►

# beta-Lactam resistance - Fervidibacillus halotolerans
KEGG pathway fhl01501
Organism: Fervidibacillus halotolerans (Prokaryotes > Bacteria > Bacilli > Fervidibacillus)
Only part of this genome's gene assignments is listed here.
Class: Human Diseases > Drug resistance: antimicrobial

The beta-lactam antibiotics are the most widely used group of antibiotics, which exert their effect by interfering with the structural crosslinking of peptidoglycans in bacterial cell walls. Over the past decades, a rapid increase in the number of beta-lactam-resistant clinical isolates is observed. Bacterial resistance to beta-lactam antibiotics can be achieved by any of the following strategies: producing inactivating enzymes called beta-lactamases, altering the beta-lactam targets of penicillin-binding proteins (PBPs), reducing transport of beta-lactams into the periplasmic space via changes in porins, and using the mechanisms for exclusion of beta-lactams by way of efflux pumps. Resistance may result from intrinsic properties of organisms, through gene mutations, and through plasmid- and transposon-specified genes.

[Interactions and regulation (reference wiring, genes placed by orthology)]
- beta-Lactam antibiotics inhibits OE105_06415 [mrcA], OE105_08860 [pbp1b], OE105_03495 [acrB] and OE105_04645 [abcA].
- beta-Lactam antibiotics indirectly activates OE105_09720 [oppF].

[Genes]
- OE105_00455: BlaI/MecI/CopY family transcriptional regulator [K02171]
- OE105_08860: penicillin-binding protein [K03693]
- OE105_06415: PBP1A family penicillin-binding protein [K05366; EC 2.4.99.28, 3.4.16.4]
- OE105_09720: ABC transporter ATP-binding protein [K10823]
- OE105_04645: ABC transporter ATP-binding protein/permease [K18104; EC 7.6.2.2]
- OE105_03495: efflux RND transporter permease subunit [K18138]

◄

**Work task**
Nothing but the complete listing, repeated exactly, belongs in the answer.

**Answer space**
# beta-Lactam resistance - Fervidibacillus halotolerans
KEGG pathway fhl01501
Organism: Fervidibacillus halotolerans (Prokaryotes > Bacteria > Bacilli > Fervidibacillus)
Only part of this genome's gene assignments is listed here.
Class: Human Diseases > Drug resistance: antimicrobial

The beta-lactam antibiotics are the most widely used group of antibiotics, which exert their effect by interfering with the structural crosslinking of peptidoglycans in bacterial cell walls. Over the past decades, a rapid increase in the number of beta-lactam-resistant clinical isolates is observed. Bacterial resistance to beta-lactam antibiotics can be achieved by any of the following strategies: producing inactivating enzymes called beta-lactamases, altering the beta-lactam targets of penicillin-binding proteins (PBPs), reducing transport of beta-lactams into the periplasmic space via changes in porins, and using the mechanisms for exclusion of beta-lactams by way of efflux pumps. Resistance may result from intrinsic properties of organisms, through gene mutations, and through plasmid- and transposon-specified genes.

[Interactions and regulation (reference wiring, genes placed by orthology)]
- beta-Lactam antibiotics inhibits OE105_06415 [mrcA], OE105_08860 [pbp1b], OE105_03495 [acrB] and OE105_04645 [abcA].
- beta-Lactam antibiotics indirectly activates OE105_09720 [oppF].

[Genes]
- OE105_00455: BlaI/MecI/CopY family transcriptional regulator [K02171]
- OE105_08860: penicillin-binding protein [K03693]
- OE105_06415: PBP1A family penicillin-binding protein [K05366; EC 2.4.99.28, 3.4.16.4]
- OE105_09720: ABC transporter ATP-binding protein [K10823]
- OE105_04645: ABC transporter ATP-binding protein/permease [K18104; EC 7.6.2.2]
- OE105_03495: efflux RND transporter permease subunit [K18138]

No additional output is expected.